Как же я молила Господа Бога дать нам дожить до этой бриллиантовой свадьбы, когда в 2005 году, пройдя обследование в Институте грудной хирургии имени Бакулева и в Институте Вишневского, мы с мужем узнали, что ему грозит мгновенная смерть, а потому «показана» (так сказали врачи) операция, естественно без гарантии, что он встанет с операционного стола: ведь у него три инфаркта, астма, пневмосклероз левого легкого, а теперь еще и аневризма аорты и подвздошных артерий.

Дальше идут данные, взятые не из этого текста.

One subsystem of Model Exported from COBRA Toolbox (emilpaulitz/PCM), a genome-scale metabolic model of an organism or community that the file does not name: 7 reactions and 1 gene.

- Uridine triphosphate + H+, proton + N-Acetyl-alpha-D-glucosamine 1-phosphate -> Diphosphate, Pyrophosphate + UDP-N-acetyl-alpha-D-glucosamine in the chloroplast. UTP:N-acetyl-alpha-D-glucosamine-1-phosphate uridylyltransferase, no gene assigned. Evidence and GPR from Uniprot or BRENDA
- Glutamine + D-Fructose 6-phosphate -> Glutamate + H+, proton + D-Glucosamine 6-phosphate in the chloroplast. L-glutamine:D-fructose-6-phosphate isomerase (deaminating);, no gene assigned. Evidence and GPR from Uniprot or BRENDA
- Glutamate + H+, proton + D-Glucosamine 6-phosphate -> Glutamine + D-Fructose 6-phosphate in the chloroplast. L-glutamine:D-fructose-6-phosphate isomerase (deaminating); (reversible), no gene assigned. Evidence and GPR from Uniprot or BRENDA
- D-Fructose 6-phosphate -> alpha-D-Glucose 6-phosphate in the chloroplast. alpha-D-Glucose 6-phosphate ketol-isomerase (reversible) (EC 5.3.1.9), encoded by ATN13_4G31630.
- alpha-D-Glucose 6-phosphate -> D-Fructose 6-phosphate in the chloroplast. alpha-D-Glucose 6-phosphate ketol-isomerase (EC 5.3.1.9), encoded by ATN13_4G31630.
- N-Acetyl-D-glucosamine 6-phosphate -> N-Acetyl-alpha-D-glucosamine 1-phosphate in the chloroplast. N-acetyl-D-glucosamine 1-phosphate 1,6-phosphomutase, no gene assigned. Evidence and GPR from Uniprot or BRENDA
- N-Acetyl-alpha-D-glucosamine 1-phosphate -> N-Acetyl-D-glucosamine 6-phosphate in the chloroplast. N-acetyl-D-glucosamine 1-phosphate 1,6-phosphomutase (reversible), no gene assigned. Evidence and GPR from Uniprot or BRENDA

Subsystem: MetaCyc:UDP-N-acetyl-D-glucosamine biosynthesis II
R0180: octadecanoyl-[acp]:NAD+ trans-2-oxidoreductase | (2E)-Octadecenoyl-ACP [cytoplasm] + H+ [cytoplasm] + NADH [cytoplasm] + 0.0604924 prot-A0A8B4BSM3 [unknownCompartment3] => NAD [cytoplasm] + Octadecanoyl-ACP [cytoplasm] | several | - | SAMN02745208_00847 | -
R0180_REV: octadecanoyl-[acp]:NAD+ trans-2-oxidoreductase (reversible) | NAD [cytoplasm] + Octadecanoyl-ACP [cytoplasm] + 0.0604924 prot-A0A8B4BSM3 [unknownCompartment3] => (2E)-Octadecenoyl-ACP [cytoplasm] + H+ [cytoplasm] + NADH [cytoplasm] | several | - | SAMN02745208_00847 | -
R0234: acyl-ACP:sn-glycerol-3-phosphate 1-O-acyltransferase | 0.57 (2E)-Octadecenoyl-ACP [cytoplasm] + Glycerol-3-phosphate [cytoplasm] + 0.321 Hexadecanoyl-ACP [cytoplasm] + 0.0116 Octadecanoyl-ACP [cytoplasm] + 0.0974 Tetradecanoyl-ACP [cytoplasm] + 66.8815 prot-A0A8B4BQF3 [unknownCompartment3] => 1-Acyl-sn-glycerol-3-phosphate [cytoplasm] + ACP [cytoplasm] | several | - | SAMN02745208_00267 | -
R0231: 2,3-Dehydroacyl-CoA:1-acyl-sn-glycerol-3-phosphate 2-O-acyltransferase | 1-Acyl-sn-glycerol-3-phosphate [cytoplasm] + 2-3-Dehydroacyl-CoA [cytoplasm] + 0.127354 prot-A0A8B4BQF3 [unknownCompartment3] => CoA [cytoplasm] + Phosphatidate [cytoplasm] | several | - | SAMN02745208_00267 | -
R0235: acyl-ACP:1-acyl-sn-glycerol-3-phosphate 2-O-acyltransferase | 1.14 (2E)-Octadecenoyl-ACP [cytoplasm] + 1-Acyl-sn-glycerol-3-phosphate [cytoplasm] + 0.642 Hexadecanoyl-ACP [cytoplasm] + 0.0232 Octadecanoyl-ACP [cytoplasm] + 0.1948 Tetradecanoyl-ACP [cytoplasm] + 0.127354 prot-A0A8B4BQF3 [unknownCompartment3] => 2 ACP [cytoplasm] + Phosphatidate [cytoplasm] | several | - | SAMN02745208_00267 | -
R0724_REV_EXP_2: hexanoyl-[acyl-carrier protein]:malonyl-[acyl-carrier-protein] C-acyltransferase (decarboxylating) (reversible) | 3-Oxooctanoyl-ACP [cytoplasm] + ACP [cytoplasm] + CO2 [cytoplasm] + 0.0221184 prot-A0A8B4BXH0 [unknownCompartment3] => Hexanoyl-ACP [cytoplasm] + Malonyl-ACP [cytoplasm] | several | - | SAMN02745208_02726 | -
R0167_EXP_2: hexanoyl-[acyl-carrier protein]:malonyl-[acyl-carrier-protein] C-acyltransferase (decarboxylating) | Hexanoyl-ACP [cytoplasm] + Malonyl-ACP [cytoplasm] + 420.249 prot-A0A8B4BXH0 [unknownCompartment3] => 3-Oxooctanoyl-ACP [cytoplasm] + ACP [cytoplasm] + CO2 [cytoplasm] | several | - | SAMN02745208_02726 | -
R0724_EXP_1: hexanoyl-[acyl-carrier protein]:malonyl-[acyl-carrier-protein] C-acyltransferase (decarboxylating) | Hexanoyl-ACP [cytoplasm] + Malonyl-ACP [cytoplasm] + 25.7624 prot-A0A8B4BZY5 [unknownCompartment3] => 3-Oxooctanoyl-ACP [cytoplasm] + ACP [cytoplasm] + CO2 [cytoplasm] | several | - | SAMN02745208_03068 | -
R0724_EXP_2: hexanoyl-[acyl-carrier protein]:malonyl-[acyl-carrier-protein] C-acyltransferase (decarboxylating) | Hexanoyl-ACP [cytoplasm] + Malonyl-ACP [cytoplasm] + 25.9303 prot-A0A8B4BXH0 [unknownCompartment3] => 3-Oxooctanoyl-ACP [cytoplasm] + ACP [cytoplasm] + CO2 [cytoplasm] | several | - | SAMN02745208_02726 | -
R0162_EXP_2: dodecanoyl-[acyl-carrier-protein]:malonyl-[acyl-carrier-protein] C-acyltransferase (decarboxylating) | Dodecanoyl-ACP [cytoplasm] + Malonyl-ACP [cytoplasm] + 420.249 prot-A0A8B4BXH0 [unknownCompartment3] => 3-Oxotetradecanoyl-ACP [cytoplasm] + ACP [cytoplasm] + CO2 [cytoplasm] | several | - | SAMN02745208_02726 | -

Раздумывали мы долго, но все-таки решили жить, сколько велит Господь. И очень, очень надеялись, что Он даст нам дожить до нашей бриллиантовой свадьбы (официально мы были зарегистрированы 9 апреля 1948 года), естественно, желая отметить наш шестидесятилетний юбилей, получив все официальные и неофициальные поздравления и даже шесть тысяч на мелкие расходы к столу. Но почему-то совсем забыли (почему!? Почему?!) об истинном дне нашей состоявшейся близости.
Когда это случилось? Да в тысяча девятьсот сорок седьмом году, но не весной — вечной сообщницей влюбленных, а зимой, почти накануне дня рождения Юры (вполне возможно, 26 декабря). А уж когда в день его рождения 28 декабря сорок седьмого года я подарила ему бритвенный прибор со сделанной на нем гравировкой: «Дорогому Юрке, Лиля. 28.XII.47 г.», Юра был несколько смущен, ведь он еще не брился, а его мама — моя будущая свекровь — сказала: «Ну, все ясно! Дети выросли и любят друг друга. Им надо расписаться, как только Юре исполнится восемнадцать».
Да, мы забыли о самом главном дне нашей жизни и ждали официальной даты регистрации этого события. А Господь Бог не забыл. И, вняв моей просьбе (а вернее, мольбе), дал нам дожить вместе до нашего негласного юбилея и подарил нам к этой знаменательной дате еще один месяц жизни вдвоем.
Юра умер двадцать шестого января 2008 года, не дожив почти два года до своего восьмидесятилетия.